Warhammer 40,000: Boltgun Review – IGN

Warhammer 40,000: Boltgun Takes You On A Nostalgic Journey

Warhammer 40,000: Boltgun is the ultimate dream of a ’90s Metalhead nerd, with its retro-style first-person shooter gameplay and integration of the beloved sci-fi universe that coined the term “grimdark.” The game packs a lot of fun from the combination of aesthetics, story, and level design of old-school games such as Duke Nukem 3D and the original Doom, and the rich library of character designs from its 35 years of history.

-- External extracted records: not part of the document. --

# Pyrimidine metabolism - Hafnia alvei
KEGG pathway hav00240
Organism: Hafnia alvei (Prokaryotes > Bacteria > Enterobacteria > Hafnia)
Only part of this genome's gene assignments is listed here.
Class: Metabolism > Nucleotide metabolism

[Reactions]
- L-Glutamine => Carbamoyl phosphate. 2 ATP + L-Glutamine + HCO3- + H2O <=> 2 ADP + Orthophosphate + L-Glutamate + Carbamoyl phosphate (R00575, EC 6.3.5.5). Catalysed by carbamoyl-phosphate synthase large subunit: carB (AT03_18420); carbamoyl-phosphate synthase small subunit: AT03_18425.
- Orotate + 5-Phospho-alpha-D-ribose 1-diphosphate <=> Orotidine 5'-phosphate. Orotidine 5'-phosphate + Diphosphate <=> Orotate + 5-Phospho-alpha-D-ribose 1-diphosphate (R01870, EC 2.4.2.10). Catalysed by orotate phosphoribosyltransferase: pyrE (AT03_01170).
- dUMP => dTMP. dUMP + 5,10-Methylenetetrahydrofolate <=> Dihydrofolate + dTMP (R02101, EC 2.1.1.45). Catalysed by thymidylate synthase: AT03_17635.
- dTMP => dTDP. ATP + dTMP <=> ADP + dTDP (R02094, EC 2.7.4.9). Catalysed by dTMP kinase: AT03_12930.
- UTP => CTP. ATP + UTP + Ammonia <=> ADP + Orthophosphate + CTP (R00571, EC 6.3.4.2). Catalysed by CTP synthase: pyrG (AT03_06050).
- UTP => CTP. ATP + UTP + L-Glutamine + H2O <=> ADP + Orthophosphate + CTP + L-Glutamate (R00573, EC 6.3.4.2). Catalysed by CTP synthase: pyrG.
- Uracil => UMP. UMP + Diphosphate <=> Uracil + 5-Phospho-alpha-D-ribose 1-diphosphate (R00966, EC 2.4.2.9). Catalysed by uracil phosphoribosyltransferase: upp (AT03_15960).
- UMP => Uridine. UMP + H2O <=> Uridine + Orthophosphate (R00963, EC 3.1.3.5). Catalysed by 5'-nucleotidase: AT03_06665; 5'/3'-nucleotidase: surE (AT03_04780); 5'-nucleotidase / UDP-sugar diphosphatase: ushA (AT03_16375).
- Uridine => Uracil. Uridine + H2O <=> Uracil + D-Ribose (R01080, EC 3.2.2.8). Catalysed by pyrimidine-specific ribonucleoside hydrolase: rihA (AT03_06560), rihA (AT03_06565); ribosylpyrimidine nucleosidase: rihB (AT03_11825).
- Uridine <=> Uracil. Uridine + Orthophosphate <=> Uracil + alpha-D-Ribose 1-phosphate (R01876, EC 2.4.2.3). Catalysed by uridine phosphorylase: AT03_02020, AT03_10725.
- dUMP => dUDP. ATP + dUMP <=> ADP + dUDP (R02098, EC 2.7.4.9). Catalysed by dTMP kinase: AT03_12930.
- dUMP => Deoxyuridine. dUMP + H2O <=> Deoxyuridine + Orthophosphate (R02102, EC 3.1.3.5, 3.1.3.89). Catalysed by 5'-nucleotidase: AT03_06665; 5'/3'-nucleotidase: surE; 5'-deoxynucleotidase: AT03_14765; 5'-nucleotidase / UDP-sugar diphosphatase: ushA.
- Deoxyuridine => dUMP. ATP + Deoxyuridine <=> ADP + dUMP (R02099, EC 2.7.1.21). Catalysed by thymidine kinase: AT03_10135.
- Deoxyuridine <=> Uracil. Deoxyuridine + Orthophosphate <=> Uracil + 2-Deoxy-D-ribose 1-phosphate (R02484, EC 2.4.2.3). Catalysed by uridine phosphorylase: AT03_02020, AT03_10725.
- dTMP => Thymidine. dTMP + H2O <=> Thymidine + Orthophosphate (R01569, EC 3.1.3.5, 3.1.3.89). Catalysed by 5'-nucleotidase: AT03_06665; 5'/3'-nucleotidase: surE; 5'-deoxynucleotidase: AT03_14765; 5'-nucleotidase / UDP-sugar diphosphatase: ushA.
- Thymidine => dTMP. ATP + Thymidine <=> ADP + dTMP (R01567, EC 2.7.1.21). Catalysed by thymidine kinase: AT03_10135.
- dTTP => dTMP. dTTP + H2O <=> dTMP + Diphosphate (R11323, EC 3.6.1.9). Catalysed by nucleoside triphosphate diphosphatase: mazG (AT03_06045).
- UTP => UMP. UTP + H2O <=> UMP + Diphosphate (R00662, EC 3.6.1.9). Catalysed by nucleoside triphosphate diphosphatase: mazG.
- CTP => CMP. CTP + H2O <=> CMP + Diphosphate (R00515, EC 3.6.1.9). Catalysed by nucleoside triphosphate diphosphatase: mazG.
- CMP => Cytidine. CMP + H2O <=> Cytidine + Orthophosphate (R00511, EC 3.1.3.5). Catalysed by 5'-nucleotidase: AT03_06665; 5'/3'-nucleotidase: surE; 5'-nucleotidase / UDP-sugar diphosphatase: ushA.
- dCMP => Deoxycytidine. dCMP + H2O <=> Deoxycytidine + Orthophosphate (R01664, EC 3.1.3.5, 3.1.3.89). Catalysed by 5'-nucleotidase: AT03_06665; 5'/3'-nucleotidase: surE; 5'-deoxynucleotidase: AT03_14765; 5'-nucleotidase / UDP-sugar diphosphatase: ushA.
- Cytidine => Cytosine. Cytidine + H2O <=> Cytosine + D-Ribose (R02137, EC 3.2.2.8). Catalysed by pyrimidine-specific ribonucleoside hydrolase: rihA; ribosylpyrimidine nucleosidase: rihB.
- 2',3'-Cyclic UMP => 3'-UMP. 2',3'-Cyclic UMP + H2O <=> 3'-UMP (R03538, EC 3.1.4.16). Catalysed by 2',3'-cyclic-nucleotide 2'-phosphodiesterase / 3'-nucleotidase: cpdB (AT03_03305).
- 3'-UMP => Uridine. 3'-UMP + H2O <=> Uridine + Orthophosphate (R01877, EC 3.1.3.6). Catalysed by 2',3'-cyclic-nucleotide 2'-phosphodiesterase / 3'-nucleotidase: cpdB; 5'/3'-nucleotidase: surE.
- 2',3'-Cyclic CMP => 3'-CMP. 2',3'-Cyclic CMP + H2O <=> 3'-CMP (R03929, EC 3.1.4.16). Catalysed by 2',3'-cyclic-nucleotide 2'-phosphodiesterase / 3'-nucleotidase: cpdB.
- 3'-CMP => Cytidine. 3'-CMP + H2O <=> Cytidine + Orthophosphate (R02370, EC 3.1.3.6). Catalysed by 2',3'-cyclic-nucleotide 2'-phosphodiesterase / 3'-nucleotidase: cpdB; 5'/3'-nucleotidase: surE.

[Modules complete in this genome]
- Pyrimidine deoxyribonucleotide biosynthesis, UDP => dTTP (M00938)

As a Space Marine Sternguard, you’re a decorated elite who doesn’t say much, on a mission to exterminate everything between you and your current objective while loaned out to the scary and mean imperial Inquisition. Don’t expect a complex plot as the game is more focused on intense action-packed shooting.

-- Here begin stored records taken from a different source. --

C5-Branched dibasic acid metabolism - Saccharothrix sp. 6-C
KEGG pathway sacx00660
Organism: Saccharothrix sp. 6-C (Prokaryotes > Bacteria > Actinomycetota > Saccharothrix)
Only part of this genome's gene assignments is listed here.
Class: Metabolism > Carbohydrate metabolism

## Reactions
  (R)-2-Methylmalate <=> 2-Methylmaleate. (R)-2-Methylmalate <=> 2-Methylmaleate + H2O (R03896, EC 4.2.1.35). Catalysed by 3-isopropylmalate/(R)-2-methylmalate dehydratase large subunit: leuC (IOD16_29835); 3-isopropylmalate/(R)-2-methylmalate dehydratase small subunit: leuD (IOD16_29830).
  2-Methylmaleate <=> D-erythro-3-Methylmalate. 2-Methylmaleate + H2O <=> D-erythro-3-Methylmalate (R03898, EC 4.2.1.35). Catalysed by 3-isopropylmalate/(R)-2-methylmalate dehydratase large subunit: leuC; 3-isopropylmalate/(R)-2-methylmalate dehydratase small subunit: leuD.
  Pyruvate => (S)-2-Acetolactate. (S)-2-Acetolactate + CO2 <=> 2 Pyruvate (R00226, EC 2.2.1.6). Catalysed by acetolactate synthase I/III small subunit: ilvN (IOD16_29925).
  L-threo-3-Methylaspartate <=> L-Glutamate (R00262, EC 5.4.99.1). Catalysed by methylaspartate mutase epsilon subunit: IOD16_12950.
  Itaconate <=> Itaconyl-CoA. ATP + Itaconate + CoA <=> ADP + Orthophosphate + Itaconyl-CoA (R02404, EC 6.2.1.5). Catalysed by succinyl-CoA synthetase alpha subunit: sucD (IOD16_33140); succinyl-CoA synthetase beta subunit: sucC (IOD16_33145).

The game is spread across three chapters, featuring some dozen levels where you must cleanse, purge, and kill every single Chaos-worshiping heretic and daemon on the extremely brown-and-gray forge world of Graia. The game serves as a spinoff-sequel to 2011’s Warhammer 40,000: Space Marine, set in the same location. During the gameplay, players are guided by a Servo-Skull, which offers deadpan in-universe commentary on the world around you.

Boltgun’s retro feel is undeniable, featuring pixelation and a color filter for a simpler, classic aesthetic. While some players can appreciate sharper visuals, the pixel style is a welcomed addition that enhances the game’s overall look and feel. The game takes roughly eight to 10 hours to beat the campaign, which starts a bit slow but ramps up quickly into a strong middle section, ending on a spree of unremarkable end levels, with a few unexpected and fun gems.

Weapons play a crucial role in Boltgun, with a total of eight guns to choose from, in addition to your chainsword. Each firearm has a Strength stat, and every enemy possesses Toughness, with some weapons dealing less damage than others. Players must conserve the appropriate ammunition for powerful enemies and choose between the right weapons to master their combat abilities and movements.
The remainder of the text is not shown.